Definition of Continuity at a Point:
A function f(x) is said to be continuous at a point x = a if the following three conditions are satisfied:

1. f(a) is defined (i.e., the function has a value at x = a).
2. The limit of f(x) as x approaches a exists, i.e.,

lim (x → a) f(x) exists.

3. The limit of f(x) as x approaches a is equal to the value of the function at that point, i.e.,

lim (x → a) f(x) = f(a).

In simple terms, for a function to be continuous at x = a, there should be no breaks, jumps, or holes in the graph of the function at that point.

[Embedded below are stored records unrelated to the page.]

Sulfur metabolism in an organism or community that the file does not name
Subsystem of SRR9275400.asm1 (Gibbons-Lab/2021_microbiome_course_data), a genome-scale metabolic model of an organism or community that the file does not name. It holds 5 reactions and 3 genes.
The model file names no subsystems; reactions are grouped by the subsystem or pathway that their identifiers have in BiGG, VMH, KEGG or MetaCyc.

1. Adenosine 5'-phosphosulfate reductase; (APSR), EC 1.8.4.10
   Adenosine 5'-phosphosulfate + Reduced thioredoxin -> AMP + 2 H+ + Sulfite + Oxidized thioredoxin  (cytosol)
   Genes: k79_113_40 or k79_194_58
   KEGG R07176; MetaNetX MNXR95901

2. FMNH2 dependent monooxygenase (FDMOtau)
   Reduced FMN + O2 + Taurine -> Aminoacetaldehyde + FMN C17H19N4O9P + H2O + H+ + Sulfite  (cytosol)
   MetaNetX MNXR99498

3. Aminoacetaldehyde oxidation (ALDD31)
   Aminoacetaldehyde + H2O + Nicotinamide adenine dinucleotide <-> Glycine + 2 H+ + Nicotinamide adenine dinucleotide - reduced  (cytosol)
   MetaNetX MNXR95752

4. Metanesulfonate reductase  NADPH2 (MSULR), EC 1.8.2.2
   Methanethiol + 3 H2O + 3 Nicotinamide adenine dinucleotide phosphate <-> 4 H+ + Methanesulfonate + 3 Nicotinamide adenine dinucleotide phosphate - reduced  (cytosol)
   MetaNetX MNXR101743

5. Sulfite reductase (menaquinol) periplasmic (SULR2pp)
   2 H+ [periplasm] + 3 Menaquinol 8 [cytosol] + Sulfite [periplasm] -> 3 H2O [periplasm] + Hydrogen sulfide [periplasm] + 3 Menaquinone 8 [cytosol]
   Genes: k79_51_26
   MetaNetX MNXR104651
De Novo Triacylglycerol Biosynthesis TG(22:1(13Z)/16:0/24:1(15Z)) (SMP0023428, PW024303)

Organism: Homo sapiens
Category: Metabolic

Summary
A triglyceride (TG, triacylglycerol, TAG, or triacylglyceride) is an ester derived from glycerol and three fatty acids. Triglycerides are the main constituents of body fat in humans and other animals, as well as vegetable fat. They are also present in the blood to enable the bidirectional transference of adipose fat and blood glucose from the liver, and are a major component of human skin oils. (Wikipedia) De novo biosynthesis of triglycerides is also known as the phosphatidic acid pathway, and it is mainly associated with the liver and adipose tissue. All membrane-localized enzymes are coloured dark green in the image. First, dihydroxyacetone phosphate (or glycerone phosphate) from glycolysis is used by the cytosolic enzyme glycerol-3-phosphate dehydrogenase [NAD(+)] to synthesize sn-glycerol 3-phosphate. Second, the mitochondrial outer membrane enzyme glycerol-3-phosphate acyltransferase esterifies an acyl-group to the sn-1 position of sn-glycerol 3-phosphate to form 1-acyl-sn-glycerol 3-phosphate (lysophosphatidic acid or LPA). The next three steps are localized to the endoplasmic reticulum membrane. The enzyme 1-acyl-sn-glycerol-3-phosphate acyltransferase converts LPA into phosphatidic acid (1,2-diacyl-sn-glycerol 3-phosphate) by esterifying an acyl-group to the sn-2 position of the glycerol backbone. Next, magnesium-dependent phosphatidate phosphatase catalyzes the conversion of phosphatidic acid into diacylglycerol. Last, the enzyme diacylglycerol O-acyltransferase synthesizes triacylglycerol from diacylglycerol and a fatty acyl-CoA.

Proteins
Glycerol-3-phosphate acyltransferase 1, mitochondrial (GPAM, Q9HCL2); Glycerol-3-phosphate dehydrogenase [NAD(+)], cytoplasmic (GPD1, P21695); 1-acyl-sn-glycerol-3-phosphate acyltransferase alpha (AGPAT1, Q99943); Diacylglycerol O-acyltransferase 1 (DGAT1, O75907); Phosphatidate phosphatase LPIN1 (LPIN1, Q14693)

Metabolites
Coenzyme A; DG(22:1(13Z)/16:0/0:0); Dihydroxyacetone phosphate; Erucoyl-CoA; Glycerol 3-phosphate; Hydrogen Ion; LPA(22:1(13Z)/0:0); NAD; NADH; Nervonoyl-CoA; PA(22:1(13Z)/16:0); Palmityl-CoA; Phosphate; TG(22:1(13Z)/16:0/24:1(15Z)); Water

Reactions and transport
1. NADH + Dihydroxyacetone phosphate + Hydrogen Ion => NAD + Glycerol 3-phosphate; enzyme: Glycerol-3-phosphate dehydrogenase [NAD(+)], cytoplasmic (GPD1)
2. Glycerol 3-phosphate + Erucoyl-CoA => Coenzyme A + LPA(22:1(13Z)/0:0); enzyme: Glycerol-3-phosphate acyltransferase 1, mitochondrial (GPAM)
3. LPA(22:1(13Z)/0:0) + Palmityl-CoA => Coenzyme A + PA(22:1(13Z)/16:0); enzyme: 1-acyl-sn-glycerol-3-phosphate acyltransferase alpha (AGPAT1)
4. PA(22:1(13Z)/16:0) + Water => DG(22:1(13Z)/16:0/0:0) + Phosphate; enzyme: Phosphatidate phosphatase LPIN1 (LPIN1)
5. Nervonoyl-CoA + DG(22:1(13Z)/16:0/0:0) => Coenzyme A + TG(22:1(13Z)/16:0/24:1(15Z)); enzyme: Diacylglycerol O-acyltransferase 1 (DGAT1)

Linked pathways
Glycolysis via Dihydroxyacetone phosphate

References
PMID 18238778, PMID 21873652, PMID 16214399, PMID 8944226, PMID 24549054, PMID 7772607, PMID 14702039, PMID 17974005
One carbon pool by folate in Streptococcus suis
Subsystem of 1307.4627 (emmamglass/PATHGENN), a genome-scale metabolic model of Streptococcus suis. It holds 14 reactions and 11 genes.
The model file names no subsystems; reactions are grouped by the subsystem or pathway that their identifiers have in BiGG, VMH, KEGG or MetaCyc.

1. 5-Formyltetrahydrofolate Cyclo-Ligase, EC 6.3.3.2
   5-Formyltetrahydrofolate + ATP → 5-10-Methenyltetrahydrofolate + ADP + Phosphate  (cytosol)
   Genes: rum:CK1_06990 or ssut:TL13_1848 or lki:LKI_09915

2. N2-Formyl-N1-(5-phospho-D-ribosyl)glycinamide formyltransferase, EC 2.1.2.2
   2 H+ + Tetrahydrofolate + N-Formyl-GAR ⇌ GAR + H2O + 5-10-Methenyltetrahydrofolate  (cytosol)
   Genes: sst:SSUST3_0033

3. Methenyltetrahydrofolate Cyclohydrolase, EC 3.5.4.9
   H+ + 10-Formyltetrahydrofolate ⇌ H2O + 5-10-Methenyltetrahydrofolate  (cytosol)
   Genes: srp:SSUST1_0497

4. Methylenetetrahydrofolate Dehydrogenase (Nadp+), EC 1.5.1.5
   NADPH + 5-10-Methenyltetrahydrofolate ⇌ NADP + 5-10-Methylenetetrahydrofolate  (cytosol)
   Genes: srp:SSUST1_0497

5. 5-Methyltetrahydrofolate:Nad+ Oxidoreductase, EC 1.5.1.20
   NADH + H+ + 5-10-Methylenetetrahydrofolate ⇌ NAD + 5-Methyltetrahydrofolate  (cytosol)
   Genes: sst:SSUST3_1616

6. 5,10-methylenetetrahydrofolate reductase (FADH)-(NADP), EC 1.5.1.20
   NADPH + H+ + 5-10-Methylenetetrahydrofolate ⇌ NADP + 5-Methyltetrahydrofolate  (cytosol)
   Genes: sst:SSUST3_1616

7. 10-Formyltetrahydrofolate:L-methionyl-tRNA N-formyltransferase, EC 2.1.2.9
   L-Methionyl-tRNA + 10-Formyltetrahydrofolate ⇌ N-Formylmethionyl-tRNA + H+ + Tetrahydrofolate  (cytosol)
   Genes: tmr:Tmar_0918 or sst:SSUST3_0420 or eat:EAT1b_2867

8. Formate--Tetrahydrofolate Ligase, EC 6.3.4.3
   ATP + Formate + Tetrahydrofolate ⇌ ADP + Phosphate + 10-Formyltetrahydrofolate  (cytosol)
   Genes: sst:SSUST3_0853

9. 5,6,7,8-Tetrahydrofolate:Nadp+ Oxidoreductase, EC 1.5.1.3
   Folate + 2 NADPH + 2 H+ ⇌ 2 NADP + Tetrahydrofolate  (cytosol)
   Genes: ssui:T15_1125

10. 5,6,7,8-tetrahydrofolate:NADP+ oxidoreductase, EC 1.5.1.3
   NADP + Tetrahydrofolate ⇌ NADPH + H+ + Dihydrofolate  (cytosol)
   Genes: ssui:T15_1125

11. Dihydrofolate:NAD+ oxidoreductase, EC 1.5.1.3
   NAD + Dihydrofolate ⇌ NADH + H+ + Folate  (cytosol)
   Genes: ssui:T15_1125

12. 5,6,7,8-Tetrahydrofolate:NAD+ oxidoreductase, EC 1.5.1.3
   2 NAD + Tetrahydrofolate ⇌ 2 NADH + 2 H+ + Folate  (cytosol)
   Genes: ssui:T15_1125

13. Dihydrofolate:NADP+ oxidoreductase, EC 1.5.1.3
   NADP + Dihydrofolate ⇌ NADPH + H+ + Folate  (cytosol)
   Genes: ssui:T15_1125

14. 5,6,7,8-Tetrahydrofolate:NAD+ oxidoreductase, EC 1.5.1.3
   NADH + H+ + Dihydrofolate ⇌ NAD + Tetrahydrofolate  (cytosol)
   Genes: ssui:T15_1125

Continuity of the Function f(x) = |x|:
The function f(x) = |x| is continuous for all real values of x. Here’s why:

1. f(x) = |x| is defined for all real values of x because the absolute value function is always defined.
2. The limit of f(x) as x approaches any value of x = a exists because both the left-hand limit (lim x → a⁻ f(x) and the right-hand limit (lim x → a⁺ f(x) exist and are equal.
3. The limit of f(x) as x approaches any value a is equal to the value of the function at that point. Specifically,

lim (x → a) |x| = |a|

Therefore, f(x) = |x| is continuous for all x ∈ R (the set of all real numbers). There is no point where the function is discontinuous.